_Exercise requirements_: Only certain lines below are wanted: those starting at the line containing "reaction | equation" and ending at the line containing "hexadecanoyl-ACP:[acyl-carrier-protein] transferase |", both included, each retyped exactly.

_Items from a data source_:

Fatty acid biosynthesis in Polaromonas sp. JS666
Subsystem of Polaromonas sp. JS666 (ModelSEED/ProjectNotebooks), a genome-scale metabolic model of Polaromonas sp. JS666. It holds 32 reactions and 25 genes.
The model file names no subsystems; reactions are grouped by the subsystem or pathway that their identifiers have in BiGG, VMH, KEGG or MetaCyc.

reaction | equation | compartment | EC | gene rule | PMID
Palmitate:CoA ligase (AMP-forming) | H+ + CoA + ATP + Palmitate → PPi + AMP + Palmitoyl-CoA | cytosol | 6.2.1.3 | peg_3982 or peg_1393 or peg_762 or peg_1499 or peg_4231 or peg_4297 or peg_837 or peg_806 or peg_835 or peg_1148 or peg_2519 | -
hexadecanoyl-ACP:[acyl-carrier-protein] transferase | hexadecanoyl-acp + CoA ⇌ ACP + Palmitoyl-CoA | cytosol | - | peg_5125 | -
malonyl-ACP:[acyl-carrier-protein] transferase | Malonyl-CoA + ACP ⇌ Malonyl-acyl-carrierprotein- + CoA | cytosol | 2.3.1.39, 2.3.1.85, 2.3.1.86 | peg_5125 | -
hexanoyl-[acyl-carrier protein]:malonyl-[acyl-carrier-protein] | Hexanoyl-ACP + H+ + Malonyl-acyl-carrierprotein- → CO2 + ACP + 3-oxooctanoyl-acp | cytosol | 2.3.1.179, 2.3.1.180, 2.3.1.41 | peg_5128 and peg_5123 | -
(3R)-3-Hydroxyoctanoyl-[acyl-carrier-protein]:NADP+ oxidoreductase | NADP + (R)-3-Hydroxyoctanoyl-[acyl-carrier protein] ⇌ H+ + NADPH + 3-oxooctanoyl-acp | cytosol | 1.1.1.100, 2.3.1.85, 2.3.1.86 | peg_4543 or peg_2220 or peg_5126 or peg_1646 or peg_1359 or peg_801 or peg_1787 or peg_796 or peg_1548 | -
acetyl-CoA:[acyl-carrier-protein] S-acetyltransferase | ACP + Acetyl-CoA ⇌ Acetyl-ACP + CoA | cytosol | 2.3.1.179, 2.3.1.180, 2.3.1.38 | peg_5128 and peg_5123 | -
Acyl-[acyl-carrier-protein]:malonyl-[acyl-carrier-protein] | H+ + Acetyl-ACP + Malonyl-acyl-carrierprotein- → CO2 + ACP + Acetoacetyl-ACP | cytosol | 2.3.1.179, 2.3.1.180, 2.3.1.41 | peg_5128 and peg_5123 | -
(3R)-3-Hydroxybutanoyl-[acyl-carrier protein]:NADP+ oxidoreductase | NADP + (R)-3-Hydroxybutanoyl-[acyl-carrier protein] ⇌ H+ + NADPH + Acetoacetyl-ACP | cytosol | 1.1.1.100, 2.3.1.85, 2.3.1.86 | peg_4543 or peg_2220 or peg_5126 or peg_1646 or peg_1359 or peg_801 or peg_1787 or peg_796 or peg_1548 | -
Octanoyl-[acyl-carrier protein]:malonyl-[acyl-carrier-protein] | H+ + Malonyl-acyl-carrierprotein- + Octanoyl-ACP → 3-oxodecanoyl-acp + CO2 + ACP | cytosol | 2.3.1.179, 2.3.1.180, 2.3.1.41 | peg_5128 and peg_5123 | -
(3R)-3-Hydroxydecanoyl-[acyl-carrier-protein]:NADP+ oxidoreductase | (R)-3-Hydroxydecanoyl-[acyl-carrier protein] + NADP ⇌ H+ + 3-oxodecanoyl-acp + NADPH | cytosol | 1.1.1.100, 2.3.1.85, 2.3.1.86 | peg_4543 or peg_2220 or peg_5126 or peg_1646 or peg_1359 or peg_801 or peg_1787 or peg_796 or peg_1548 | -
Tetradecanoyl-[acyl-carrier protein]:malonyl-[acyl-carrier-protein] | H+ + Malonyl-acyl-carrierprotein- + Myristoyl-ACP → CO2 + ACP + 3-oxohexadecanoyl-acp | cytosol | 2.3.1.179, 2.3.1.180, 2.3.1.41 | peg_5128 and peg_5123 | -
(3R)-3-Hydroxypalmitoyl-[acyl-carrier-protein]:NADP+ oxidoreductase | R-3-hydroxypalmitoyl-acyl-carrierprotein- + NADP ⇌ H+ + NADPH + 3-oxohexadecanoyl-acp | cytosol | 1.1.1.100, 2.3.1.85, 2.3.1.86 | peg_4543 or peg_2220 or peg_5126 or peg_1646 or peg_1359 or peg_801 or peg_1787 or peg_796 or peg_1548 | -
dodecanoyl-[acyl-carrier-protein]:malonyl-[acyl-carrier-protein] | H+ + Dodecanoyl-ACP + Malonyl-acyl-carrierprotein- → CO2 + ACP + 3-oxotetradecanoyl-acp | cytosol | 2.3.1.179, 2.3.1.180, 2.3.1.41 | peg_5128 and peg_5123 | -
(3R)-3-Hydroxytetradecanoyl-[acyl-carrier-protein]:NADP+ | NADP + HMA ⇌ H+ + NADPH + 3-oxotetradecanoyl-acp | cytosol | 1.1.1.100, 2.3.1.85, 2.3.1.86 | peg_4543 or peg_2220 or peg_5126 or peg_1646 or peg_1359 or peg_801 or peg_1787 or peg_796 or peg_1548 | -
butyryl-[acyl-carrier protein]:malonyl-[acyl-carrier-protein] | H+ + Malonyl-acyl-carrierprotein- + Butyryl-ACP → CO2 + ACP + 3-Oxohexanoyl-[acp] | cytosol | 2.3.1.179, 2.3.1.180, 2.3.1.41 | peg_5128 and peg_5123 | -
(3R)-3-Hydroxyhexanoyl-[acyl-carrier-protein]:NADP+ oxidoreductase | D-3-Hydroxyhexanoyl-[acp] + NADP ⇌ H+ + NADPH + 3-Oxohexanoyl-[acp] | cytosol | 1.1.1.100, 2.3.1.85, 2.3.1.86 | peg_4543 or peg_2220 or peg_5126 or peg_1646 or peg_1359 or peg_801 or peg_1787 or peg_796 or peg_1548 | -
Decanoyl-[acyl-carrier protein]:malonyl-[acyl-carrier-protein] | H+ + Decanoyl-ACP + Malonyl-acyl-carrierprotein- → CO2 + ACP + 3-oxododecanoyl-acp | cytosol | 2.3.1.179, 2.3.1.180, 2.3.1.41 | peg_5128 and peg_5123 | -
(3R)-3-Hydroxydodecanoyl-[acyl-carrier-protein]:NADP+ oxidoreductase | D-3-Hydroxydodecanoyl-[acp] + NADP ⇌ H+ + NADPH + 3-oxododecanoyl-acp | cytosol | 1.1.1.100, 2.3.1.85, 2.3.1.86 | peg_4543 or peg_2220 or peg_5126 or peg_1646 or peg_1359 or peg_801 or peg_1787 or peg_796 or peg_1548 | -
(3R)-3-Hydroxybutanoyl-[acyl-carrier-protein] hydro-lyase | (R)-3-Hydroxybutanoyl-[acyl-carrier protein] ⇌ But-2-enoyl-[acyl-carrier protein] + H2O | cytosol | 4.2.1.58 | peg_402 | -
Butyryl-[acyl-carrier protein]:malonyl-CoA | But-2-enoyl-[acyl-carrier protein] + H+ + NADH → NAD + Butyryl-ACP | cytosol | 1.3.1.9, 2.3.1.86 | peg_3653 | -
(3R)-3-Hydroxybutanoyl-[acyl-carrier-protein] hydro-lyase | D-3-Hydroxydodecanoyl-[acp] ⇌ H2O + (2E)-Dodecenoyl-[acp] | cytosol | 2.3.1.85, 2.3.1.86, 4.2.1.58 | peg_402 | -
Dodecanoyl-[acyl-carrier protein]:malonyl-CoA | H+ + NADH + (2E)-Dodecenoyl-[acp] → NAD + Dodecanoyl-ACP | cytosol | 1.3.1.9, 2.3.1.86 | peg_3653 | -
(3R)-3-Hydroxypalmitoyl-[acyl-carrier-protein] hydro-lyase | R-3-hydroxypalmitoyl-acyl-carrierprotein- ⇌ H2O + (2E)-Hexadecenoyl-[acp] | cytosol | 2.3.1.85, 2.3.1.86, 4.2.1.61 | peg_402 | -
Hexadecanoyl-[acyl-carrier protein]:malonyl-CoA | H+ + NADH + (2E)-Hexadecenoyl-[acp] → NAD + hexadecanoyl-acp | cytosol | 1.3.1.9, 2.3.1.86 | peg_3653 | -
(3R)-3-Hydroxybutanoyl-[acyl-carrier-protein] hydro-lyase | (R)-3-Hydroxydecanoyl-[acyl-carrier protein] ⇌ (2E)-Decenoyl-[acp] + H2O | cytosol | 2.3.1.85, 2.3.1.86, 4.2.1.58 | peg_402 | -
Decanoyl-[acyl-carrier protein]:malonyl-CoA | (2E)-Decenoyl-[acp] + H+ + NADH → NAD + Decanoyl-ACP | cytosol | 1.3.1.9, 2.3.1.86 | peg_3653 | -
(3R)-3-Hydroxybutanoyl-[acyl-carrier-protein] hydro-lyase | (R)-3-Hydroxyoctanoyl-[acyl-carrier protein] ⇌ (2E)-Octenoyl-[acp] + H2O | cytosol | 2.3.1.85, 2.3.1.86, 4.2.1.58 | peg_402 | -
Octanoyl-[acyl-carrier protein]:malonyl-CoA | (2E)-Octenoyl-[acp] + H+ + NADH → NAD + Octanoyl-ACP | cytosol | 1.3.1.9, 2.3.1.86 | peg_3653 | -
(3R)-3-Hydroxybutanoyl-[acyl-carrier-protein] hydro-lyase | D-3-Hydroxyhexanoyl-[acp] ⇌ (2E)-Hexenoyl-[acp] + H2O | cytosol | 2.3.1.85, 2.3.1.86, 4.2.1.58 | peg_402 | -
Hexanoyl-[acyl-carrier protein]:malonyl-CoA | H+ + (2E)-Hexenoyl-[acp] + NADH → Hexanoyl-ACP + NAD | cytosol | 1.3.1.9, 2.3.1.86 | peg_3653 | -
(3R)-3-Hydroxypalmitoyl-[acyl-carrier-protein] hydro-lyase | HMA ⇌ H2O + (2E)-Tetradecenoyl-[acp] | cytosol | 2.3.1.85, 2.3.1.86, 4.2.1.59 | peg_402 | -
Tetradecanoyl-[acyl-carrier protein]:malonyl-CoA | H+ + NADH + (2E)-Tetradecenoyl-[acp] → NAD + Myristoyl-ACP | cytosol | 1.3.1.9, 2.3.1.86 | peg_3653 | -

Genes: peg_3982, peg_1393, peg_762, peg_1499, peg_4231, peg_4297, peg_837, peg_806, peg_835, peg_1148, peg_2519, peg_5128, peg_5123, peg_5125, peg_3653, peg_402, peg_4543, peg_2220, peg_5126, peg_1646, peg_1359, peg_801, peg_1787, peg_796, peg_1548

_Response to the task_:
reaction | equation | compartment | EC | gene rule | PMID
Palmitate:CoA ligase (AMP-forming) | H+ + CoA + ATP + Palmitate → PPi + AMP + Palmitoyl-CoA | cytosol | 6.2.1.3 | peg_3982 or peg_1393 or peg_762 or peg_1499 or peg_4231 or peg_4297 or peg_837 or peg_806 or peg_835 or peg_1148 or peg_2519 | -
hexadecanoyl-ACP:[acyl-carrier-protein] transferase | hexadecanoyl-acp + CoA ⇌ ACP + Palmitoyl-CoA | cytosol | - | peg_5125 | -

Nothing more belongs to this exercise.